Sowohl Bahn als auch Fahrgäste waren gewarnt: Schon eine Woche vor der Reise am Sonntag von Berlin über Hannover nach Koblenz war im ICE 548 keine Sitzplatzreservierung mehr möglich. „Hohe Auslastung“ wurde gemeldet. Klar: Mit dem Feiertag Christi Himmelfahrt wollten viele Menschen das verlängerte Wochenende für längere Reisen nutzen. Glück für den, der weit im Vorfeld Sitzplätze reserviert hatte? Sollte „hohe Auslastung“ tatsächlich stundenlanges Stehen im ICE bedeuten?

Es kam schlimmer. Bereits vor Hannover fiel in zwei Wagen die Klimaanlage aus. Sie wurden „geräumt“, sprich: die Fahrgäste aufgefordert, in andere Abteile zu wechseln. Stehend, liegend, lungernd und lamentierend ergaben sich die Reisenden mit den unliebsamen neu Hinzugekommenen ins Unvermeidliche – eine Fahrt im überfüllten Zug inmitten von Koffern, mieser Laune, schlechter Luft. Das Zugpersonal bat um Rücksicht auf Schwangere, Alte und Kinder.

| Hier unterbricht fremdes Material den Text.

Column: mmc3.xlsx-Supplementary_Table_2-FC_2_Q_0_05_Welch_axon_enriched_genes_related_to_Fig_2g_and_Supplementary_Fig_4c
Caption: Supplementary Tables
Genes (849): ABT1, ACAA2, ACOT1, ACOT2, ACOT9, ACTA2, ACTB, ACTG2, ACTL6A, ACTRT3, ACY1, ADAT3, ADGRG6, ADI1, ADM, ADRM1, AEN, AGA, AGTRAP, AIMP2, AJUBA, AKIP1, AKT1, ALDH4A1, ALG12, ALG3, ALG8, AMDHD2, AMMECR1, AMOTL2, ANAPC11, ANLN, ANTXR1, ANTXR2, ANXA1, ANXA11, ANXA3, APBA3, APOBEC3C, APOBEC3F, APRT, ARAF, ARHGAP42, ARHGEF19, ARL4D, ARL6IP6, ARMH4, ATAD3A, ATP5F1D, ATP6V0E1, ATRAID, AUNIP, AURKA, AURKAIP1, AURKB, B2M, BAMBI, BAX, BCAR1, BCHE, BCL7B, BET1, BFSP1, BIN3, BLOC1S4, BLVRB, BOP1, BSG, BUB1, C12orf75, C1QBP, C1QTNF5, C1orf122, C1orf54, C4orf46, C8orf82, CARD10, CASP6, CASP7, CASTOR1, CAVIN1, CAVIN3, CBLN2, CBR1, CCDC102A, CCDC28A, CCDC92, CCNA2, CCNB1, CCND2, CCNE1, CCNE2, CCNF, CD151, CD248, CD276, CD320, CD58, CDC123, CDC20, CDC25C, CDC34, CDC42EP1, CDC42EP5, CDCA3, CDCA4, CDCA5, CDCA7L, CDCA8, CDK1, CDK2, CDK2AP1, CDK2AP2, CDK4, CDKN1A, CDPF1, CDR2, CDT1, CEBPA, CENPA, CENPN, CENPP, CFL1, CHAF1B, CHCHD3, CHEK2, CHIC2, CHLSN, CHST12, CHST3, CHST7, CHTF8, CHURC1-FNTB, CITED4, CLIC1, CLPTM1L, CMTM6, CMTM7, CNN1, CNN2, CNN3, CNP, COG8, COL18A1, COL1A2, COL26A1, COL2A1, COL4A1, COL4A2, COL8A1, COPE, COPZ2, CORO1B, COX14, CPQ, CPVL, CRELD2, CSRP1, CSRP2, CTDP1, CTF1, CTHRC1, CTNNAL1, CTSC, CTSV, CTU1, CYB561A3, CYB561D2, CYB5R2, CYP26A1, CYP27A1, CYREN, DAAM2, DAD1, DAP, DAPK3, DCTPP1, DDR2, DECR1, DENND2B, DEPDC7, DGCR6L, DHRS3, DIRAS3, DNAAF5, DNAJB6, DNAJC1, DNM2, DNPH1, DNTTIP1, DOHH, DPH1, DPH2, DSE, DTL, DTX2, DTX3L, DTYMK, DUS1L, DUSP11, DYNC2I2, EBPL, ECI2, EDNRA, EDNRB, EFHD1, EFNA4, EGFLAM, EHD1, EHD4, EIF2AK2, EIF3B, EIF4EBP1, ELK3, EME1, EMILIN2, EMP1, EMP3, ENTPD5, EPHA2, EPHB3, EPHB4, EPPK1, ERBB3, ERG28, ESPL1, EVA1B, EXOSC4, EXOSC6, EXOSC8, FAAP24, FADS2, FAM111A, FAM114A1, FAM117A, FAM174C, FAM43A, FAM89B, FANCA, FAXDC2, FBLN1, FBLN5, FBXL14, FBXO46, FBXO5, FBXW5, FDX1, FEN1, FIBIN, FJX1, FN1, FOXC2, FOXD2, FOXD3, FOXO1, FOXP4, FSTL1, FUCA2, FUOM, FXN, FZD1, FZD2, GADD45A, GADD45B, GADD45GIP1, GALNS, GAS7, GBP1, GCAT, GDF15, GDF6, GEMIN7, GET4, GFUS, GJD3, GLI2, GLIPR1, GLMP, GLRX5, GMPPB, GMPR, GNA14, GNAI2, GNG12, GNG5, GOSR2, GPAA1, GPC4, GPRC5C, GPX1, GPX7, GSTO1, GSTP1, GTF2E2, GTSE1, GULP1, GXYLT2, H2AC17, H2AJ, H2AX, H2BC12, H3-5, HACD1, HADH, HADHB, HAT1, HAUS4, HAUS8, HDHD5, HEBP1, HES1, HES6, HEXB, HEYL, HIBADH, HIC1, HJURP, HLA-A, HLA-DMA, HLX, HMBOX1, HMBS, HMG20B, HMGN2, HNRNPF, HOMER3, HPS1, HS1BP3, HSCB, HSPB1, HSPBP1, HTRA1, HTRA3, HYAL2, ICAM1, ID3, IDH2, IER2, IER5, IFITM2, IFITM3, IFNAR2, IGFBP3, IGFBP4, IGFBP6, IGFBP7, IKBIP, IL17RC, IL32, IL34, IMMP2L, IMPA2, INHBA, INSC, ISCA2, ISOC1, ISOC2, ISYNA1, ITGA1, ITGA5, JAGN1, JAM3, JMJD4, JMJD8, JTB, KAZALD1, KDELR3, KEAP1, KIAA1755, KIAA2013, KIF11, KIF15, KIF16B, KIF18A, KIF18B, KIF20A, KIF22, KIF2C, KIFC1, KPNA2, KRT18, KRT19, KRT8, LAMB2, LAP3, LAPTM4A, LASP1, LEF1, LGALS1, LGALS3BP, LGMN, LGR4, LHFPL2, LIMD2, LIMS2, LIN9, LMNB2, LOXL2, LOXL4, LPAR6, LRAT, LRCH4, LRIG3, LRRC32, LSM2, LSM4, LSR, LURAP1L, LY6E, LYPLA2, MAD2L2, MAGT1, MANSC1, MAP2K3, MAP3K20, MAPKAPK3, MCAM, MCM10, MCM2, MCM3, MCM5, MCUB, MDK, MED20, MED27, MELK, METTL23, MFAP2, MFAP4, MFSD12, MGST1, MIA, MICA, MID1, MIF, MIS18A, MMP11, MOSPD3, MOV10, MOXD1, MPG, MPST, MPV17, MPV17L2, MRM1, MRPL11, MRPL12, MRPL13, MRPL14, MRPL36, MRPL4, MRPS11, MRPS24, MRPS7, MSC, MT2A, MTG1, MTHFD1, MTMR14, MVB12A, MXD3, MXD4, MYADM, MYBL2, MYCBP, MYDGF, MYH11, MYL12A, MYL9, MYLK, NAA60, NAGA, NAGPA, NCAPD2, NCAPG, NCAPG2, NCK2, NDNF, NDUFAF3, NEDD9, NEK2, NEK6, NFKB2, NFKBIA, NHERF1, NID1, NME4, NMI, NMRAL1, NOC4L, NOG, NOMO2, NOTCH1, NOTCH2, NOTCH3, NPC2, NPPB, NPPC, NQO1, NR2F6, NSL1, NSMCE4A, NTMT1, NUBP2, NUDCD2, NUDT1, NUDT16L1, NUDT5, NUDT7, NUDT8, NUP37, NUPR1, NUSAP1, NUTF2, NXT1, NXT2, OGFR, OLFML1, OLFML2A, OPN3, OSBPL10, OSTC, OSTF1, OXLD1, PALMD, PARD3, PARL, PBXIP1, PCGF5, PCLAF, PDCD6, PDK2, PDLIM2, PDLIM3, PELO, PEX10, PFN1, PGM3, PHACTR2, PHB1, PHF19, PHLDA3, PHYHD1, PIAS1, PIEZO1, PIK3IP1, PIM2, PIM3, PIN1, PKDCC, PKMYT1, PLAC9, PLAUR, PLEKHA4, PLEKHJ1, PLIN2, PLK1, PLOD3, PLP1, PLPP3, PLSCR1, PLSCR3, PLXND1, PMAIP1, PML, PMPCA, PNPLA2, PNRC1, POC1A, POGLUT3, POLD1, POLD2, POLR2D, POLR2E, POLR2L, PPIA, PPIB, PPIC, PPIF, PPP1R14A, PPP1R35, PPP4C, PRADC1, PRDX4, PREB, PRELID1, PRSS35, PSKH1, PSMB10, PSME1, PSRC1, PTGIR, PTGR1, PTTG1IP, PUF60, PUM3, PWP2, PXDC1, PXMP2, PYGL, QPRT, RAB32, RAD51, RAD54L, RAD54L2, RAI14, RBL1, RBM38, RBPMS, RDH13, RDH14, RECQL4, RETREG3, REXO2, RFTN2, RGL1, RGS19, RHBDF1, RHOA, RHOBTB3, RHOD, RHOG, RHOJ, RMI2, RNASEH1, RND1, RNPEP, RNPEPL1, RO60, ROR1, RPA1, RPL18A, RPL26L1, RPN2, RPS28, RPS6KB2, RPUSD1, RPUSD3, RRAS, RRP36, RRP9, S100A10, S100A16, S100B, SACK1D, SARS2, SASH1, SAV1, SCAND1, SCARF2, SCLY, SCO2, SCUBE3, SDC2, SDC4, SDF2L1, SDF4, SEL1L3, SELENBP1, SEMA3B, SEMA3F, SERF2, SERPINA3, SERPINB8, SERPINH1, SERTAD4, SERTM1, SF3B4, SFT2D1, SFT2D2, SGCE, SHARPIN, SHKBP1, SHMT1, SHROOM3, SIPA1, SIVA1, SIX2, SIX5, SKA3, SKP2, SLC12A4, SLC16A1, SLC25A1, SLC25A10, SLC29A3, SLC2A8, SLC35B2, SLC39A3, SLC43A3, SLC66A3, SLFN5, SMIM7, SMPDL3A, SNAI1, SNAP23, SNRNP40, SNRPB, SNX17, SNX3, SNX33, SP100, SPARC, SPC25, SPR, SPRY1, SRM, SRPX, SRSF9, SSU72, ST3GAL4, STIL, STING1, STK10, STUB1, SULF2, SUV39H1, SWSAP1, SYNC, SYPL1, TACC3, TACO1, TAF10, TAF6L, TAGLN, TAGLN2, TANC1, TAP1, TARBP2, TBL3, TCF19, TCF3, TCIRG1, TCTN3, TEAD2, TEAD3, TECR, TEX30, TFPI2, TGFB2, TGM2, THAP11, THBD, THOC6, THOP1, TIMM13, TIMM29, TIMP3, TINAGL1, TK1, TLE2, TM7SF2, TM7SF3, TM9SF1, TMA7, TMC6, TMED1, TMED4, TMEM106C, TMEM11, TMEM121, TMEM123, TMEM134, TMEM147, TMEM158, TMEM161A, TMEM171, TMEM177, TMEM179B, TMEM203, TMEM205, TMEM219, TMEM223, TMEM35B, TMEM98, TMSB4X, TMX1, TNFRSF10B, TNFRSF12A, TNFSF13, TNMD, TOB1, TONSL, TOP2A, TP53, TPX2, TRABD, TRAF3IP2, TRAM2, TRAPPC5, TRIAP1, TRIL, TRIP13, TRIP6, TRMT2B, TROAP, TRUB2, TSC22D2, TSEN54, TSPAN15, TSPAN4, TSR3, TSSC4, TTF2, TTK, TULP3, TWF2, TXNRD2, U2AF1, UBA7, UCP2, UHRF1, UMPS, UNC50, UQCC3, UROS, VASN, VGLL3, VKORC1, VSIR, WDR1, WDR18, WDR46, WDR77, WEE1, WNT2B, XKR8, YBX3, YDJC, YIF1A, YIPF4, YTHDF2, ZBED3, ZC3HAV1, ZC3HAV1L, ZCCHC24, ZDHHC16, ZDHHC24, ZFPL1, ZNF511, ZNF524, ZNF573, ZNF575, ZNF580, ZNF593, ZNF668, ZNF775, ZNF93, ZWINT

Column: mmc3.xlsx-Supplementary_Table_5-DEGs_FC_difference_of_log_2_0_58_Student_s_t-test_0_05_with_Fos-B_expression_Venus_vs_Fos-B_and_Venus_related_to_Fig_4j_l
Caption: Supplementary Tables
Genes (200): ABCC9, ACSS3, ACTA2, ADAM9, ADAMTS15, ADAMTS16, ADAMTS18, ADGRG6, ALDH2, ANGPT1, ANXA1, ANXA5, ARHGAP11A, ARHGAP42, ARID3C, ARSJ, ASCL1, ASPM, B2M, BMP5, BRIP1, BUB1, C1QL3, C1orf54, CA14, CALB1, CCL2, CCN1, CCNA2, CD109, CDH9, CELA2B, CENPF, CFI, CFTR, CLMP, CMTM7, CNMD, CNTN5, COL21A1, COL4A1, COL5A2, CPM, CRHBP, CRYBG3, CYP4A11, DCDC2, DDB2, DLGAP5, DRGX, DSG2, DTL, EBF2, EDNRB, EFCAB12, EFHC2, ELF4, ELL2, EMP3, F11R, F2RL1, F2RL2, F5, FAM114A1, FAM53A, FKBP10, FLNA, FOSB, FOXD4, FOXD4L4, FSTL5, FZD10, FZD7, GABRG1, GADD45B, GINS2, GJA1, GNG12, GNG5B, GNRH1, GPX8, GSN, GTSE1, H1-5, H3C11, H3C7, H4C13, H4C4, HES1, HHIP, HMGB2, HOXB1, HSPB1, HSPB6, HTR1D, HTRA1, IFI16, IFITM2, IGFBP7, IL13RA1, IL18R1, ILDR2, ISL1, ITGA11, KCNA4, KCNJ3, KCNJ6, KIF14, KIF15, KIF20B, LITAF, LOC102724197, LRIG3, LTBP1, LUM, MAD2L1, MAL, MBOAT1, MC4R, MKI67, MNS1, MORC4, MTMR11, MYOF, NCAPG, NETO1, NHLH1, NOTCH2, NRP1, NSUN7, NXPH1, OLFML2A, OR2Z1, OXTR, P4HA1, PAPPA, PARP4, PAX8, PBK, PCBD2, PCDH18, PCSK1, PDLIM1, PENK, PLS3, PMAIP1, POLQ, PPL, PRAMEF11, PRSS23, PTPN3, RASGRP2, RGS16, RHPN2, RRM2, RTL1, S100A10, SDC4, SERPINH1, SGPP2, SKA3, SKAP1, SLC1A5, SLFN14, SLITRK6, SOX2, SPARC, ST18, STC2, STK26, STOM, SUCLG2, TBX20, TC2N, TCEA2, TCF7L2, TCIM, TEAD2, TFAP2B, TGIF2LY, THBS1, THBS2, TIMP1, TM4SF4, TNC, TNFRSF10D, TNR, TNS3, TOM1L1, TOP2A, TPX2, TYMS, UGT8, UTS2, VCAM1, ZC3HAV1, ZFP36L2, ZIC1, ZIC3, ZNF732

Der Zugchef gab die gesperrten Wagen wieder frei, als die Klimaanlage wieder zu laufen schien. Dann wurde es in anderen Waggons spürbar wärmer. Nur Einbildung? Kurz vor Bielefeld die Bestätigung über Lautsprecher: Die Klimaanlagen im ganzen Zug sind ausgefallen. Daher die Aufforderung, in Bielefeld auszusteigen. Tipp zur Weiterreise: den Ansagen folgen. „Wir danken Ihnen für die Reise mit der Deutschen Bahn.“

Der Ausfall der Klimaanlagen im ICE ist keine Beeinträchtigung des Komforts: Vielmehr ist das gefährlich. Die Hitze kann tödliche Folgen haben. Kein Fenster lässt sich öffnen, um etwas Frischluft zu bekommen.

Von wegen Ansage. Es blieb dem Zufall überlassen, den richtigen Zug fürs Weiterreisen zu finden, von Ersatz ist keine Rede. Glücklicherweise hat man als moderner Nomade inzwischen öfter einen aktualisierten Bahnfahrplan namens DB Navigator in der Hosentasche, sprich: auf dem Handy. So fand sich ein anderer ICE, zwar auch überfüllt, aber zumindest mit funktionierender Kühlung.

Twitter hilft: Man ist nicht allein mit seinem Ärger. Ein Dienst namens #verspaetet aus zunächst unbekannter Herkunft deutet an: Der neue Zug bringt's nicht. Ein ICE bis Köln fährt nur dann bis Köln, wenn er pünktlich fährt. Ist er es nicht, fährt er nicht so weit. Sondern nur bis Düsseldorf. So auch der Hinweis des Zugbegleiters. Diese Logik mag schlüssig sein, wenn man das große Ganze eines bundesweit koordinierten Fahrplans im Blick haben muss. Die Fahrgäste aber suchten mit technischen Gimmicks erneut Anschluss.

Das Zugpersonal spulte routiniert sein Programm ab, die Entschuldigung für das Unbill folgte erst nach einstudierten Servicehinweisen. Der Mann im Bordbistro spendierte kostenlose Getränke, nur zufällig hörten wir vom Fahrgastrechte-Formular. Später entpuppte sich ein Stempel auf dem komplizierten Dokument als die wohl entscheidende Voraussetzung für eine Entschädigung. Proaktive Krisenkommunikation? Fehlanzeige.

Auf dem überfüllten Düsseldorfer Bahnhof wurde hilfreich über ein schweres Unwetter informiert. Nach rund einer Stunde Warten im stickigen IC auch darüber, dass nach Köln ein anderer Zug genutzt werden kann. Für die Folgen eines Unwetters kann die Bahn nichts. Doch dass der neue Zug über Köln nach Koblenz und Karlsruhe weiterfährt, erfahren findige Fahrgäste nicht durchs Bahnpersonal.

Im nächsten IC ist es nur der Umsicht einiger Leute zu verdanken, dass keine Panik ausbricht. Die Abteile sind überfüllt mit Menschen und Gepäck, die Luft ist erneut stickig, es dauert lange, bis der Zug losfährt. Eine Mutter beruhigt ihre Kinder, eine Frau fragt verzweifelt, ob sie heute noch zu Hause ankommt, ein Polizist mit Dienstwaffe demonstriert Gelassenheit. Doch spürt man die Anspannung unter dem Schweiß der Menschen und ist am Ende der Fahrt nur dankbar: endlich raus hier, aus dieser Bahn.